Consider the following limit
$$
\lim_{x\to-\infty}x-\sqrt{x^2+7x}
$$
Going through some algebra leads to
$$\begin{align}
\lim_{x\to-\infty}x-\sqrt{x^2+7x}&=\lim_{x\to-\infty}\frac{(x-\sqrt{x^2+7x})(x+\sqrt{x^2+7x})}{(x+\sqrt{x^2+7x})}\\
&=\lim_{x\to-\infty}\frac{-7x}{x+\sqrt{x^2+7x}}\\
&=\lim_{x\to-\infty}\frac{-7}{1+\sqrt{1+7/x}}=-\frac72
\end{align}$$
Using WolframAlpha's step-by-step solution, however, gives this limit to be $-\infty$. Here's what it's doing
$$\begin{align}
\lim_{x\to-\infty}x-\sqrt{x^2+7x}&=\lim_{x\to-\infty}x-\lim_{x\to-\infty}\sqrt{x^2+7x}
\end{align}$$
where, by the power rule,
$$\begin{align}
\lim_{x\to-\infty}\sqrt{x^2+7x}&=\sqrt{\lim_{x\to-\infty}(x^2+7x)}\\
&=\sqrt{\lim_{x\to-\infty}x^2}\\
&=\sqrt{\left(\lim_{x\to-\infty}x \right)^2}=\infty
\end{align}$$
and so
$$
\lim_{x\to-\infty}x-\lim_{x\to-\infty}\sqrt{x^2+7x}=-\infty-\infty=-\infty
$$
What is wrong in this solution? I wondered if it was the power rule failing for undefined values of the square root, but not sure what to argue.

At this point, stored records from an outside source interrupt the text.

AGORA2 Enterococcus faecium U0317: genome-scale metabolic model of Enterococcus faecium U0317 (version 2.01)
AGORA2 reconstructs the metabolism of human-associated microbes: drafts from KBase/ModelSEED refined with the DEMETER pipeline (Heinken et al. 2023, PMID 36658342).

The model has 1405 reactions, 1387 metabolites and 1154 genes. Metabolites by compartment: cytosol 1233, extracellular space 154.

Subsystems (reactions, genes):
- Exchange/demand reaction: 164, 132
- Transport, extracellular: 157, 203
- Glycerophospholipid metabolism: 137, 69
- Fatty acid synthesis: 102, 7
- Nucleotide interconversion: 66, 54
- Cell wall biosynthesis: 62, 45
- Xenobiotics metabolism: 34, 34
- Glycolysis/gluconeogenesis: 31, 73
- Pentose and glucuronate interconversions: 27, 40
- Pentose phosphate pathway: 26, 49
- Pyruvate metabolism: 24, 45
- Folate metabolism: 22, 28
- Fructose and mannose metabolism: 22, 42
- Pyrimidine synthesis: 22, 17
- Fatty acid oxidation: 20, 11
- Peptide metabolism: 18, 3
- Flavonoid, isoflavonoid, and polyphenol metabolism: 17, 19
- Methionine and cysteine metabolism: 16, 32
- Aminosugar metabolism: 16, 26
- Arginine and proline metabolism: 16, 23
- Purine catabolism: 15, 18
- Pyrimidine catabolism: 13, 15
- Ubiquinone and other terpenoid-quinone biosynthesis: 13, 2
- Galactose metabolism: 13, 27
- Starch and sucrose metabolism: 13, 27
- NAD metabolism: 13, 15
- CoA synthesis: 12, 13
- Plant polysaccharide degradation: 12, 15
- Miscellaneous: 12, 24
- Purine synthesis: 11, 13
- Glycine, serine, alanine, and threonine metabolism: 11, 21
- Phenylalanine metabolism: 11, 17
- Terpenoid backbone biosynthesis: 10, 9
- Lysine metabolism: 9, 12
- Propanoate metabolism: 9, 15
- Valine, leucine, and isoleucine metabolism: 9, 7
- Reactions with no subsystem: 9, 14
- Tyrosine metabolism: 8, 22
- Glutathione metabolism: 8, 12
- Citric acid cycle: 8, 12
- Vitamin B12 metabolism: 7, 2
- N-glycan degradation: 7, 18
- Sphingolipid metabolism: 7, 14
- Alanine and aspartate metabolism: 7, 9
- Glutamate metabolism: 7, 9
- Bile acid metabolism: 7, 11
- Squalene and cholesterol synthesis: 7, 15
- Thiamine metabolism: 7, 14
- Sulfur metabolism: 6, 11
- Glyoxylate and dicarboxylate metabolism: 6, 8
- Urea cycle: 5, 9
- Nucleotide sugar metabolism: 5, 10
- Cholesterol metabolism: 5, 5
- O-glycan degradation: 5, 11
- Inositol phosphate metabolism: 5, 4
- Selenoamino acid metabolism: 5, 13
- Beta-alanine metabolism: 4, 12
- Tryptophan metabolism: 4, 5
- Nucleotide salvage pathway: 4, 7
- Drug metabolism: 4, 2
- Vitamin B6 metabolism: 4, 5
- Vitamin B2 metabolism: 4, 7
- Vitamin A metabolism: 4, 10
- Others: 4, 10
- Methane metabolism: 3, 3
- Ascorbate and aldarate metabolism: 3, 4
- Biotin metabolism: 3, 5
- Lipopolysaccharide biosynthesis: 3, 4
- ROS detoxification: 3, 5
- Chlorocyclohexane and chlorobenzene degradation: 2, 2
- Benzoate degradation: 2, 4
- Butanoate metabolism: 2, 1
- Atrazine degradation: 2, 3
- C5-branched dibasic acid metabolism: 2, 3
- Histidine metabolism: 2, 2
- Geraniol degradation: 2, 4
- Histone phosphorylation: 2, 4
- Limonene and pinene degradation: 2, 2
- Unassigned: 2, 7
- Isoquinoline alkaloid biosynthesis: 2, 2
- Taurine and hypotaurine metabolism: 2, 3
- Aminobenzoate degradation: 1, 1
- Phosphonate and phosphinate metabolism: 1, 1
- Ether lipid metabolism: 1, 1
- Zeatin biosynthesis: 1, 1
- Toluene degradation: 1, 1
- Heme synthesis: 1, 1
- Heparan sulfate degradation: 1, 2
- tRNA Charging: 1, 1
- Glycosphingolipid metabolism: 1, 2
- Arachidonic acid metabolism: 1, 1
- Biosynthesis of siderophore group nonribosomal peptides: 1, 6
- Primary amine metabolism: 1, 1
- Cyanoamino acid metabolism: 1, 2
- Oxidative phosphorylation: 1, 2
- Porphyrin and chlorophyll metabolism: 1, 2
- Lipoate metabolism: 1, 1
- CoA catabolism: 1, 1
- Bile acid synthesis: 1, 7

Getting the wrong value from $\lim_\limits{x\to-\infty}x-\sqrt{x^2+7x}$
algebra-precalculuslimitslimits-without-lhopitalwolfram alpha
Best Answer
Your computation has an "absolute value" error.
One of your steps uses the equation $$\frac{\sqrt{x^2+7x}}{x} = \sqrt{\frac{x^2+7x}{x^2}} = \sqrt{1 + \frac{7}{x}} $$ However, this equation is only valid if $x > 0$, and you have applied it when $x < 0$ (as $x \to -\infty$).
In the case where $x < 0$, and therefore $x = - |x|$, what you could have done is this: $$\frac{\sqrt{x^2+7x}}{x} = -\frac{\sqrt{x^2+7x}}{|x|} = - \sqrt{\frac{x^2+7x}{x^2}} = - \sqrt{1 + \frac{7}{x}} $$ If you had done that, then your solution would have gone on to give a $0$ in the denominator, making the limit expression invalid.